Extracted entries START
One subsystem of EMBL GEMs Eisenbergiella tayi NML 110608, a genome-scale metabolic model of Eisenbergiella tayi NML 110608: 18 reactions and 14 genes.
The model file names no subsystems; reactions are grouped by the subsystem or pathway that their identifiers have in BiGG, VMH, KEGG or MetaCyc.

1. 3-hydroxyisobutyryl-CoA hydrolase, EC 3.1.2.4
   H2O + (S)-3-Hydroxyisobutyryl-CoA => CoA + H+ + 3-Hydroxy-2-methylpropanoate  (cytosol)

2. 3-hydroxyisobutyrate dehydrogenase, EC 1.1.1.35
   NAD+ + 3-Hydroxy-2-methylpropanoate => H+ + NADH + (S)-Methylmalonate semialdehyde  (cytosol)

3. Acetolactate synthase, EC 2.2.1.6
   H+ + 2 Pyruvate => (S)-2-Acetolactate + CO2  (cytosol)
   Genes: ilvB [WP_069152487_1] or WP_069154161.1 or (ilvN [WP_009252640_1] and WP_069154161.1) or (WP_069153101.1 and WP_069154161.1)

4. Ketol-acid reductoisomerase (2,3-dihydroxy-3-methylbutanoate), EC 1.1.1.86
   (R)-2,3-Dihydroxy-3-methylbutanoate + NADP+ <=> (S)-2-Acetolactate + H+ + NADPH  (cytosol)
   Genes: ilvC [WP_009252641_1]

5. Acyl CoA dehydrogenase  isobutyryl CoA, EC 1.3.99.2
   O2 + 2 Isobutyryl-CoA => 2 H2O + 2 2-Methylprop-2-enoyl-CoA  (cytosol)
   Genes: BLA28_RS22655 [WP_044963123_1]

6. Dihydroxy-acid dehydratase (2,3-dihydroxy-3-methylbutanoate), EC 4.2.1.9
   (R)-2,3-Dihydroxy-3-methylbutanoate => 3-Methyl-2-oxobutanoate + H2O  (cytosol)
   Genes: WP_069151480.1 or WP_069154162.1

7. 2-isopropylmalate synthase, EC 2.3.3.13
   3-Methyl-2-oxobutanoate + Acetyl-CoA + H2O => 3-Carboxy-3-hydroxy-4-methylpentanoate + CoA + H+  (cytosol)
   Genes: WP_069151729.1

8. 2-isopropylmalate hydratase, EC 4.2.1.33
   2-Isopropylmaleate + H2O <=> 3-Carboxy-3-hydroxy-4-methylpentanoate  (cytosol)
   Genes: leuD [WP_009252644_1] and WP_069153430.1

9. Valine transaminase, EC 2.6.1.6
   2-Oxoglutarate + L-Valine <=> 3-Methyl-2-oxobutanoate + L-Glutamate  (cytosol)
   Genes: WP_069153801.1

10. Isoleucine transaminase, EC 2.6.1.42
   2-Oxoglutarate + L-Isoleucine <=> (S)-3-Methyl-2-oxopentanoate + L-Glutamate  (cytosol)
   Genes: WP_069153801.1

11. Leucine transaminase, EC 2.6.1.67
   2-Oxoglutarate + L-Leucine <=> 4-Methyl-2-oxopentanoate + L-Glutamate  (cytosol)
   Genes: WP_069153801.1

12. 3-isopropylmalate dehydrogenase, EC 1.1.1.85
   3-Carboxy-2-hydroxy-4-methylpentanoate + NAD+ => 3-Carboxy-4-methyl-2-oxopentanoate + H+ + NADH  (cytosol)
   Genes: WP_044972468.1

13. 2-Oxo-4-methyl-3-carboxypentanoate decarboxylation, EC 1.1.1.85
   3-Carboxy-4-methyl-2-oxopentanoate + H+ => 4-Methyl-2-oxopentanoate + CO2  (cytosol)
   Genes: WP_044972468.1 or spontaneous

14. 3-isopropylmalate dehydratase, EC 4.2.1.33
   3-Carboxy-2-hydroxy-4-methylpentanoate <=> 2-Isopropylmaleate + H2O  (cytosol)
   Genes: leuD [WP_009252644_1] and WP_069153430.1

15. L-threonine deaminase, EC 4.3.1.19
   L-Threonine => 2-Oxobutanoate + Ammonium  (cytosol)
   Genes: ilvA [WP_044970979_1]

16. 2-aceto-2-hydroxybutanoate synthase, EC 2.2.1.6
   2-Oxobutanoate + H+ + Pyruvate => (S)-2-Aceto-2-hydroxybutanoate + CO2  (cytosol)
   Genes: (ilvN [WP_009252640_1] and ilvB [WP_069152487_1]) or (ilvN [WP_009252640_1] and WP_069154161.1) or (WP_069153101.1 and WP_069154161.1)

17. Ketol-acid reductoisomerase (2-Acetolactate), EC 1.1.1.86
   (S)-2-Aceto-2-hydroxybutanoate + H+ + NADPH <=> (R)-2,3-Dihydroxy-3-methylpentanoate + NADP+  (cytosol)
   Genes: ilvC [WP_009252641_1]

18. Dihydroxy-acid dehydratase (2,3-dihydroxy-3-methylpentanoate), EC 4.2.1.9
   (R)-2,3-Dihydroxy-3-methylpentanoate => (S)-3-Methyl-2-oxopentanoate + H2O  (cytosol)
   Genes: WP_069151480.1 or WP_069154162.1

Subsystem: Valine, leucine, and isoleucine metabolism
Pentose phosphate pathway (Pentose phosphate cycle) (module M00004, complete in this genome)
Step 1: beta-D-Glucose 6-phosphate <=> D-Glucono-1,5-lactone 6-phosphate. beta-D-Glucose 6-phosphate + NADP+ <=> D-Glucono-1,5-lactone 6-phosphate + NADPH + H+ (R02736, EC 1.1.1.363, 1.1.1.49). Catalysed by glucose-6-phosphate 1-dehydrogenase: 130530125, 130530666. Alternatively: beta-D-Glucose 6-phosphate + NAD+ <=> D-Glucono-1,5-lactone 6-phosphate + NADH + H+ (R10907, EC 1.1.1.363). Catalysed by glucose-6-phosphate 1-dehydrogenase: 130530125, 130530666.
Step 2: D-Glucono-1,5-lactone 6-phosphate <=> 6-Phospho-D-gluconate. D-Glucono-1,5-lactone 6-phosphate + H2O <=> 6-Phospho-D-gluconate (R02035, EC 3.1.1.31). Catalysed by hexose-6-phosphate dehydrogenase: h6pd (130524222).
Step 3: 6-Phospho-D-gluconate <=> D-Ribulose 5-phosphate. 6-Phospho-D-gluconate + NADP+ <=> D-Ribulose 5-phosphate + CO2 + NADPH + H+ (R01528, EC 1.1.1.44). Catalysed by 6-phosphogluconate dehydrogenase: pgd (130529503). Alternatively: 6-Phospho-D-gluconate + NAD+ <=> D-Ribulose 5-phosphate + CO2 + NADH + H+ (R10221, EC 1.1.1.343). Catalysed by 6-phosphogluconate dehydrogenase: pgd.
Step 4: D-Ribulose 5-phosphate <=> D-Xylulose 5-phosphate (R01529, EC 5.1.3.1). Catalysed by ribulose-phosphate 3-epimerase: rpe (130522940).
Step 5: From the product of step 3: D-Ribulose 5-phosphate <=> D-Ribose 5-phosphate. D-Ribose 5-phosphate <=> D-Ribulose 5-phosphate (R01056, EC 5.3.1.6). Catalysed by ribose 5-phosphate isomerase A: rpia (130539798).
Step 6: D-Ribose 5-phosphate + D-Xylulose 5-phosphate <=> Sedoheptulose 7-phosphate + D-Glyceraldehyde 3-phosphate. Sedoheptulose 7-phosphate + D-Glyceraldehyde 3-phosphate <=> D-Ribose 5-phosphate + D-Xylulose 5-phosphate (R01641, EC 2.2.1.1). Catalysed by transketolase: 130524629, tktb (130529670), 130530556.
Step 7: Sedoheptulose 7-phosphate + D-Glyceraldehyde 3-phosphate <=> D-Erythrose 4-phosphate + D-Fructose 6-phosphate (R08575, EC 2.2.1.2). Catalysed by transaldolase: taldo1 (130513967).
Step 8: D-Erythrose 4-phosphate + D-Xylulose 5-phosphate <=> D-Fructose 6-phosphate + D-Glyceraldehyde 3-phosphate. D-Fructose 6-phosphate + D-Glyceraldehyde 3-phosphate <=> D-Erythrose 4-phosphate + D-Xylulose 5-phosphate (R01067, EC 2.2.1.1). Catalysed by transketolase: 130524629, tktb, 130530556.
Step 9: D-Fructose 6-phosphate <=> alpha-D-Glucose 6-phosphate. alpha-D-Glucose 6-phosphate <=> D-Fructose 6-phosphate (R13199, EC 5.3.1.9). Catalysed by glucose-6-phosphate isomerase: gpib (130521680), gpia (130535654).
Step 10: alpha-D-Glucose 6-phosphate <=> beta-D-Glucose 6-phosphate (R02739, EC 5.3.1.9). Catalysed by glucose-6-phosphate isomerase: gpib, gpia.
Extracted entries END
[Action item] Print the material above verbatim, first line through the line containing "2. 3-hydroxyisobutyrate dehydrogenase, EC", both included.

[Written response]
One subsystem of EMBL GEMs Eisenbergiella tayi NML 110608, a genome-scale metabolic model of Eisenbergiella tayi NML 110608: 18 reactions and 14 genes.
The model file names no subsystems; reactions are grouped by the subsystem or pathway that their identifiers have in BiGG, VMH, KEGG or MetaCyc.

1. 3-hydroxyisobutyryl-CoA hydrolase, EC 3.1.2.4
   H2O + (S)-3-Hydroxyisobutyryl-CoA => CoA + H+ + 3-Hydroxy-2-methylpropanoate  (cytosol)

2. 3-hydroxyisobutyrate dehydrogenase, EC 1.1.1.35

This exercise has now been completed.